Gerrit Kimsma, M.D., M.A., and Evert van Leeuwen, Ph.D.. "Assisted Death in the Netherlands: Physician at the Bedside When Help Is Requested,", a chapter in the 2004 book Physician-Assisted Dying: The Case for Palliative Care & Patient Choice - "Assisting death in no way precludes giving the best palliative care possible but rather integrates compassionate care and respect for the patient's autonomy and ultimately makes death with dignity a real option...

The evidence for the emotional impact of assisted dying on physicians shows that euthanasia and assisted suicide are a far cry from being 'easier options for the caregiver' than palliative care, as some critics of Dutch practice have suggested. We wish to take a strong stand against the separation and opposition between euthanasia and assisted suicide, on the one hand, and palliative care, on the other, that such critics have implied.
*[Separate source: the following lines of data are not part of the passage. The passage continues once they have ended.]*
Thiamine Pyrophosphate Biosynthesis (SMP0471019)

Organism: Alistipes onderdonkii WAL 8169 = DSM 19147
Category: Metabolite Pathway / Metabolic
Propagated by homology from SMP0002042

Description
The biosynthesis of thiamin begins with a PRPP being degraded by reacting with a water molecule and an L-glutamine through a amidophosphoribosyl transferase resulting in the release of an L-glutamate, a diphosphate and a 5-phospho-beta-d-ribosylamine(PRA). The latter compound, PRA, is further degrade through a phosphoribosylamine glycine ligase by reacting with a glycine and an ATP. This reaction results in the release of a hydrogen ion, an ADP, a phosphate and a N1-(5-phospho-beta-d-ribosyl)glycinamide(GAR). GAR can be metabolized by two different phosphoribosylglycinamide formyltransferase. GAR reacts with a N10-formyl tetrahydrofolate, in this case 10-formyl-tetrahydrofolate mono-L-glutamate, through a phosphoribosylglycinamide formyltransferase 1 resulting in the release of a hydroge ion, a tetrahydrofolate and a N2-formyl-N1-(5-phospho-Beta-D-ribosyl)glycinamide(FGAR). On the other hand, GAR can react with a formate and an ATP molecule through a phosphoribosylglycinamide formyltransferase 2 resulting in a release of a ADP, a phosphate, a hydrogen ion and a FGAR. The FGAR compound gets degraded by interacting with a water molecule, an L-glutamine and an ATP molecule thorugh a phosphoribosylformylglycinamide synthase resulting in the release of a L-glutamate, a phosphate, an ADP molecule, a hydrogen ion and a 2-(formamido)-N1-(5-phopho-Beta-D-ribosyl)acetamidine (FGAM). This compound is further degraded by reacting with an ATP molecule through a phosphoribosylformylglycinamide cyclo-ligase resulting in the release of a phosphate, an ADP, a hydrogen ion and a 5-amino-1-(5-phospho-beta-d-ribosyl)imidazole (AIR). The AIR molecule is degraded by reacting with a S-adenosyl-L-methionine through a HMP-P synthase resulting in the release of 3 hydrogen ions, a carbon monoxide, a formate molecule, L-methionine, 5'-deoxyadenosine and 4- amino-2-methyl-5-phophomethylpyrimidine (HMP-P). This resulting compound is phosphorylated thorugh a ATP driven phosphohydroxymethylpyrimidine kinase resulting in the release of an ADP and 4-amino-2-methyl-5-diphosphomethylpyrimidine (HMP-PP). The resulting compound interacts with a thiazole tautomer and 2 hydrogen ion through a Thiamine phosphate synthase resulting in the release of a pyrophosphate, a carbon dioxide molecule and Thiamin phosphate. This compound is phosphorylated through an ATP driven thiamin monophosphate kinase resulting in a release of an ADP and a thiamin diphosphate.
17152. r_PAS_chr2-2_0427_peptide_translation
   1554 H2O + 777 ATP + 777 GTP + 23 L-Tyrosyl-tRNA(Tyr) + 22 L-Alanyl-tRNA(Ala) + 11 L-Arginyl-tRNA(Arg) + 17 L-Asparaginyl-tRNA(Asn) + 5 L-Cysteinyl-tRNA(Cys) + 12 L-Glutaminyl-tRNA(Gln) + 7 Glycyl-tRNA(Gly) + 7 L-Histidyl-tRNA(His) + 38 L-Isoleucyl-tRNA(Ile) + 60 L-Leucyl-tRNA(Leu) + 12 L-Lysine-tRNA (Lys) + 11 L-Methionyl-tRNA (Met) + 39 L-Phenylalanyl-tRNA(Phe) + 13 L-Prolyl-tRNA(Pro) + 26 L-Seryl-tRNA(Ser) + 33 L-Threonyl-tRNA(Thr) + 7 L-Tryptophanyl-tRNA(Trp) + 25 L-Valyl-tRNA(Val) + 9 L-Aspartyl-tRNA(Asp) + 11 L-Glutamyl-tRNA(Glu) → 1554 H+ + 1554 Phosphate + 777 ADP + 777 GDP + 23 tRNA(Tyr) + 22 tRNA(Ala) + 11 tRNA(Arg) + 17 tRNA(Asn) + 5 tRNA(Cys) + 12 tRNA(Gln) + 7 tRNA(Gly) + 7 tRNA(His) + 38 tRNA(Ile) + 60 tRNA(Leu) + 12 tRNA(Lys) + 11 tRNA(Met) + 39 tRNA(Phe) + 13 tRNA(Pro) + 26 tRNA(Ser) + 33 tRNA(Thr) + 7 tRNA(Trp) + 25 tRNA(Val) + 9 tRNA(Asp) + 11 tRNA (Glu) + PAS_chr2-2_0427_peptide  (cytoplasm)

17153. r_PAS_chr2-2_0445_peptide_translation
   1358 H2O + 679 ATP + 679 GTP + 4 L-Tyrosyl-tRNA(Tyr) + 30 L-Alanyl-tRNA(Ala) + 13 L-Arginyl-tRNA(Arg) + 23 L-Asparaginyl-tRNA(Asn) + 2 L-Cysteinyl-tRNA(Cys) + 17 L-Glutaminyl-tRNA(Gln) + 17 Glycyl-tRNA(Gly) + L-Histidyl-tRNA(His) + 19 L-Isoleucyl-tRNA(Ile) + 24 L-Leucyl-tRNA(Leu) + 20 L-Lysine-tRNA (Lys) + 10 L-Methionyl-tRNA (Met) + 15 L-Phenylalanyl-tRNA(Phe) + 18 L-Prolyl-tRNA(Pro) + 24 L-Seryl-tRNA(Ser) + 18 L-Threonyl-tRNA(Thr) + 25 L-Valyl-tRNA(Val) + 24 L-Aspartyl-tRNA(Asp) + 35 L-Glutamyl-tRNA(Glu) → 1358 H+ + 1358 Phosphate + 679 ADP + 679 GDP + 4 tRNA(Tyr) + 30 tRNA(Ala) + 13 tRNA(Arg) + 23 tRNA(Asn) + 2 tRNA(Cys) + 17 tRNA(Gln) + 17 tRNA(Gly) + tRNA(His) + 19 tRNA(Ile) + 24 tRNA(Leu) + 20 tRNA(Lys) + 10 tRNA(Met) + 15 tRNA(Phe) + 18 tRNA(Pro) + 24 tRNA(Ser) + 18 tRNA(Thr) + 25 tRNA(Val) + 24 tRNA(Asp) + 35 tRNA (Glu) + PAS_chr2-2_0445_peptide  (cytoplasm)

17154. r_PAS_chr2-2_0453_peptide_translation
   958 H2O + 479 ATP + 479 GTP + 9 L-Tyrosyl-tRNA(Tyr) + 14 L-Alanyl-tRNA(Ala) + 18 L-Arginyl-tRNA(Arg) + 10 L-Asparaginyl-tRNA(Asn) + 10 L-Glutaminyl-tRNA(Gln) + 12 Glycyl-tRNA(Gly) + 7 L-Histidyl-tRNA(His) + 12 L-Isoleucyl-tRNA(Ile) + 23 L-Leucyl-tRNA(Leu) + 20 L-Lysine-tRNA (Lys) + 7 L-Methionyl-tRNA (Met) + 9 L-Phenylalanyl-tRNA(Phe) + 3 L-Prolyl-tRNA(Pro) + 20 L-Seryl-tRNA(Ser) + 16 L-Threonyl-tRNA(Thr) + L-Tryptophanyl-tRNA(Trp) + 13 L-Valyl-tRNA(Val) + 14 L-Aspartyl-tRNA(Asp) + 21 L-Glutamyl-tRNA(Glu) → 958 H+ + 958 Phosphate + 479 ADP + 479 GDP + 9 tRNA(Tyr) + 14 tRNA(Ala) + 18 tRNA(Arg) + 10 tRNA(Asn) + 10 tRNA(Gln) + 12 tRNA(Gly) + 7 tRNA(His) + 12 tRNA(Ile) + 23 tRNA(Leu) + 20 tRNA(Lys) + 7 tRNA(Met) + 9 tRNA(Phe) + 3 tRNA(Pro) + 20 tRNA(Ser) + 16 tRNA(Thr) + tRNA(Trp) + 13 tRNA(Val) + 14 tRNA(Asp) + 21 tRNA (Glu) + PAS_chr2-2_0453_peptide  (cytoplasm)
One subsystem of AGORA2 Escherichia coli C639 08, a genome-scale metabolic model of Escherichia coli C639 08, version 2.01: 5 reactions and 5 genes.

1. 6-phospho-3-hexuloisomerase, EC 5.3.1.27
   D-arabino-6-Phospho-hex-3-ulose <=> D-Fructose 6-phosphate  (cytosol)
   Genes: WP_001149592.1 or ECC63908_RS04045

2. alpha,beta-Dihydroxyethyl-TPP:formaldehyde glycolaldehydetransferase
   alpha,beta-Dihydroxyethyl-ThDP + formaldehyde <=> glycerone + H+ + Thiamine diphosphate  (cytosol)
   Genes: WP_000006816.1

3. D-Xylulose-5-phosphate:formaldehyde glycolaldehydetransferase
   formaldehyde + D-xylulose 5-phosphate(2-) <=> glycerone + Glyceraldehyde 3-phosphate  (cytosol)
   Genes: WP_000006816.1

4. formaldehyde dehydrogenase, EC 1.1.1, 1.1.1.284
   hydroxymethylglutathione + NAD+ <=> S-formylglutathionate(1-) + H+ + NADH  (cytosol)
   Genes: ECC63908_RS10050 or WP_000842102.1

5. S-(hydroxymethyl)glutathione:NADP+ oxidoreductase, EC 1.1.1.284
   S-(hydroxymethyl)glutathione(1-) + NADP+ <=> S-formylglutathionate(1-) + H+ + NADPH  (cytosol)
   Genes: ECC63908_RS10050 or WP_000842102.1

Subsystem: Methane metabolism
# Cardiolipin Biosynthesis CL(13:0/a-13:0/a-15:0/a-17:0) (SMP0196230)

Organism: Homo sapiens
Category: Metabolite Pathway / Metabolic

## Description
Cardiolipin (CL) is an important component of the inner mitochondrial membrane where it constitutes about 20% of the total lipid composition. It is essential for the optimal function of numerous enzymes that are involved in mitochondrial energy metabolism (Wikipedia). Cardiolipin biosynthesis occurs mainly in the mitochondria, but there also exists an alternative synthesis route for CDP-diacylglycerol that takes place in the endoplasmic reticulum. This second route may supplement this pathway. All membrane-localized enzymes are coloured dark green in the image. First, dihydroxyacetone phosphate (or glycerone phosphate) from glycolysis is used by the cytosolic enzyme glycerol-3-phosphate dehydrogenase [NAD(+)] to synthesize sn-glycerol 3-phosphate. Second, the mitochondrial outer membrane enzyme glycerol-3-phosphate acyltransferase esterifies an acyl-group to the sn-1 position of sn-glycerol 3-phosphate to form 1-acyl-sn-glycerol 3-phosphate (lysophosphatidic acid or LPA). Third, the enzyme 1-acyl-sn-glycerol-3-phosphate acyltransferase converts LPA into phosphatidic acid (PA or 1,2-diacyl-sn-glycerol 3-phosphate) by esterifying an acyl-group to the sn-2 position of the glycerol backbone. PA is then transferred to the inner mitochondrial membrane to continue cardiolipin synthesis. Fourth, magnesium-dependent phosphatidate cytidylyltransferase catalyzes the conversion of PA into CDP-diacylglycerol. Fifth, CDP-diacylglycerol--glycerol-3-phosphate 3-phosphatidyltransferase synthesizes phosphatidylglycerophosphate (PGP). Sixth, phosphatidylglycerophosphatase and protein-tyrosine phosphatase dephosphorylates PGP to form phosphatidylglycerol (PG). Last, cardiolipin synthase catalyzes the synthesis of cardiolipin by transferring a phosphatidyl group from a second CDP-diacylglycerol to PG. It requires a divalent metal cation cofactor.

## Reactions among these elements
1. Dihydroxyacetone phosphate + NADH => Glycerol 3-phosphate + NAD; enzyme: Glycerol-3-phosphate dehydrogenase [NAD(+)], cytoplasmic (GPD1)

## Proteins
Glycerol-3-phosphate dehydrogenase [NAD(+)], cytoplasmic (GPD1, P21695); 1-Acyl-sn-glycerol-3-phosphate acyltransferase epsilon (AGPAT5, Q9NUQ2); Phosphatidate cytidylyltransferase 2 (CDS2, O95674); CDP-diacylglycerol--glycerol-3-phosphate 3-phosphatidyltransferase, mitochondrial (PGS1, Q32NB8); Phosphatidylglycerophosphatase and protein-tyrosine phosphatase 1 (PTPMT1, Q8WUK0); Cardiolipin synthase (CRLS1, Q9UJA2); Glycerol-3-phosphate acyltransferase

## Genes in the diagram
GPAM

## Metabolites
Anteisotridecanoyl-CoA; CDP-DG(a-15:0/a-17:0); Coenzyme A; Cytidine monophosphate; Cytidine triphosphate; Dihydroxyacetone phosphate; Glycerol 3-phosphate; Hydrogen Ion; NAD; NADH; PG(16:0/16:0); Phosphate; Pyrophosphate; Tridecanoyl-CoA; Water

## References
PMID 16678169, PMID 21173190, PMID 22409430, PMID 16460752, PMID 24549054, PMID 7772607, PMID 14702039, PMID 17974005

There is no 'either-or' with respect to these options. Every appropriate palliative option available must be discussed with the patient and, if reasonable, tried before a request for assisted death can be accepted...

Opposing euthanasia to palliative care...neither reflects the Dutch reality that palliative medicine is incorporated within end-of-life care nor the place of the option of assisted death at the request of a patient within the overall spectrum of end-of-life care."[1]